Work task
Stopping at the line that holds "Column: 12933_2026_3309_MOESM1_ESM.xlsx-S6-Unnamed_1", repeat the lines below exactly, starting from the very first and including that final line.

Data records
● ● ● ●

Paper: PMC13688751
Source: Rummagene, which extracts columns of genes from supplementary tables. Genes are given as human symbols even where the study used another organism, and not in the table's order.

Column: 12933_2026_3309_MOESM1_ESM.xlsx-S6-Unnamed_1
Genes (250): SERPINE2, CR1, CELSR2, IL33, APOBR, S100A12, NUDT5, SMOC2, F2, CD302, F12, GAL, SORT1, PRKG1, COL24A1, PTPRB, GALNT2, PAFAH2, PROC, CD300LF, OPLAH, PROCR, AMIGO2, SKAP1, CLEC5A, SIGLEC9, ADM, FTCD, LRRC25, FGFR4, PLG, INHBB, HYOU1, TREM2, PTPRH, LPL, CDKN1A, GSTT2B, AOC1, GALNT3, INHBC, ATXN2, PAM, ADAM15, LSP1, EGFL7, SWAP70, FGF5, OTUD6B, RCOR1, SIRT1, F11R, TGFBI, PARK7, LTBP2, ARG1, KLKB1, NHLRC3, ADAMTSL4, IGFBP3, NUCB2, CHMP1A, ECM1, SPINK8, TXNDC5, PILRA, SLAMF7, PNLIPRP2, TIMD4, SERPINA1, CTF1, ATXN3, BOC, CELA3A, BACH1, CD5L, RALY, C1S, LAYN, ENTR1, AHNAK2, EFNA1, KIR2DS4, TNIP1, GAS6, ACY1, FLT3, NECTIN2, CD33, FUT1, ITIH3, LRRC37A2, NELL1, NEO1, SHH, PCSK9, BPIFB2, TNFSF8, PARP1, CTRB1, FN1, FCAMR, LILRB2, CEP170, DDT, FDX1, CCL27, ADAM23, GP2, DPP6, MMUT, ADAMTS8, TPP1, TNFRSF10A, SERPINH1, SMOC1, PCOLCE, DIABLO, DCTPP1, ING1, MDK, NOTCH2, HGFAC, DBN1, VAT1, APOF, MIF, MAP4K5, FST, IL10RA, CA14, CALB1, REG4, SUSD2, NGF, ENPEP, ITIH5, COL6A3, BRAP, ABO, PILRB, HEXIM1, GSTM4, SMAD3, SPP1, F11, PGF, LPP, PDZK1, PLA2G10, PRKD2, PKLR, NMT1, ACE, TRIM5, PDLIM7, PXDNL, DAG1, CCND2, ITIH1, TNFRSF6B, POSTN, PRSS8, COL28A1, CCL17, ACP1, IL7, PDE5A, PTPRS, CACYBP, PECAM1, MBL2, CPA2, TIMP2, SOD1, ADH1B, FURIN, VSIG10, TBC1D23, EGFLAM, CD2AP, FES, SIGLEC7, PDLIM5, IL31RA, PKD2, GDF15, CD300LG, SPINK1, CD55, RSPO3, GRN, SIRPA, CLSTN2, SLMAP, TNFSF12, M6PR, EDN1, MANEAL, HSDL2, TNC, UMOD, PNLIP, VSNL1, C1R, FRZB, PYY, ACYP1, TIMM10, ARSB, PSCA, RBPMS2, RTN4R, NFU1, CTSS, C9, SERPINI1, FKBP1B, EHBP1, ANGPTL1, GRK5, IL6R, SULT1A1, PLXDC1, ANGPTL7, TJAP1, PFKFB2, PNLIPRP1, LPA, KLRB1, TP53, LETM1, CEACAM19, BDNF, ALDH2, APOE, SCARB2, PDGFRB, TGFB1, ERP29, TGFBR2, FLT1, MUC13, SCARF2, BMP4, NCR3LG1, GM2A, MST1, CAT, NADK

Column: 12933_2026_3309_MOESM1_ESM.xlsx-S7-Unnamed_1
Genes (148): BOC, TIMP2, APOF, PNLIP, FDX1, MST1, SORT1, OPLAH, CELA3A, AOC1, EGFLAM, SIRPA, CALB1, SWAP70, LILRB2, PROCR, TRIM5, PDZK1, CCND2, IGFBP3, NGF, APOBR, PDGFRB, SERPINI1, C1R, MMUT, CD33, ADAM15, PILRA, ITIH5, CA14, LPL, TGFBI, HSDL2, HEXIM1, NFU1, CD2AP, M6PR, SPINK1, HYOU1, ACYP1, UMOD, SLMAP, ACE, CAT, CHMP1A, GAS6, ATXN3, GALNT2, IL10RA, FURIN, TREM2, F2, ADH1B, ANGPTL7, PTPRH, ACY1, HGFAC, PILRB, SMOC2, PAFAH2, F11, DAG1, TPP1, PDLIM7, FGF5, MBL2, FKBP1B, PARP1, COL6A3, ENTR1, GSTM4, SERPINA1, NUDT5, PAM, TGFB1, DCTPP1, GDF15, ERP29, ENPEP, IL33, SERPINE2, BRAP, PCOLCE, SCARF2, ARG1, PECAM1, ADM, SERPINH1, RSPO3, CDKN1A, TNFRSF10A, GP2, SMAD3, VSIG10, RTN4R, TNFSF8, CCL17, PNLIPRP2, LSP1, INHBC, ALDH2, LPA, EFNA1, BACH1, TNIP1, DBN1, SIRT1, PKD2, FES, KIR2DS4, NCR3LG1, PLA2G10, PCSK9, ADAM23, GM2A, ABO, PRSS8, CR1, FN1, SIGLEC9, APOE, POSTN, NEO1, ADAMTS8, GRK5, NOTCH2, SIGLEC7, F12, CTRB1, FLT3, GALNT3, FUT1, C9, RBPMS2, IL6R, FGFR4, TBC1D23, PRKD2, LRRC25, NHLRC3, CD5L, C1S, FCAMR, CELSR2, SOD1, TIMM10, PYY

● ● ● ●

Solution
Paper: PMC13688751
Source: Rummagene, which extracts columns of genes from supplementary tables. Genes are given as human symbols even where the study used another organism, and not in the table's order.

Column: 12933_2026_3309_MOESM1_ESM.xlsx-S6-Unnamed_1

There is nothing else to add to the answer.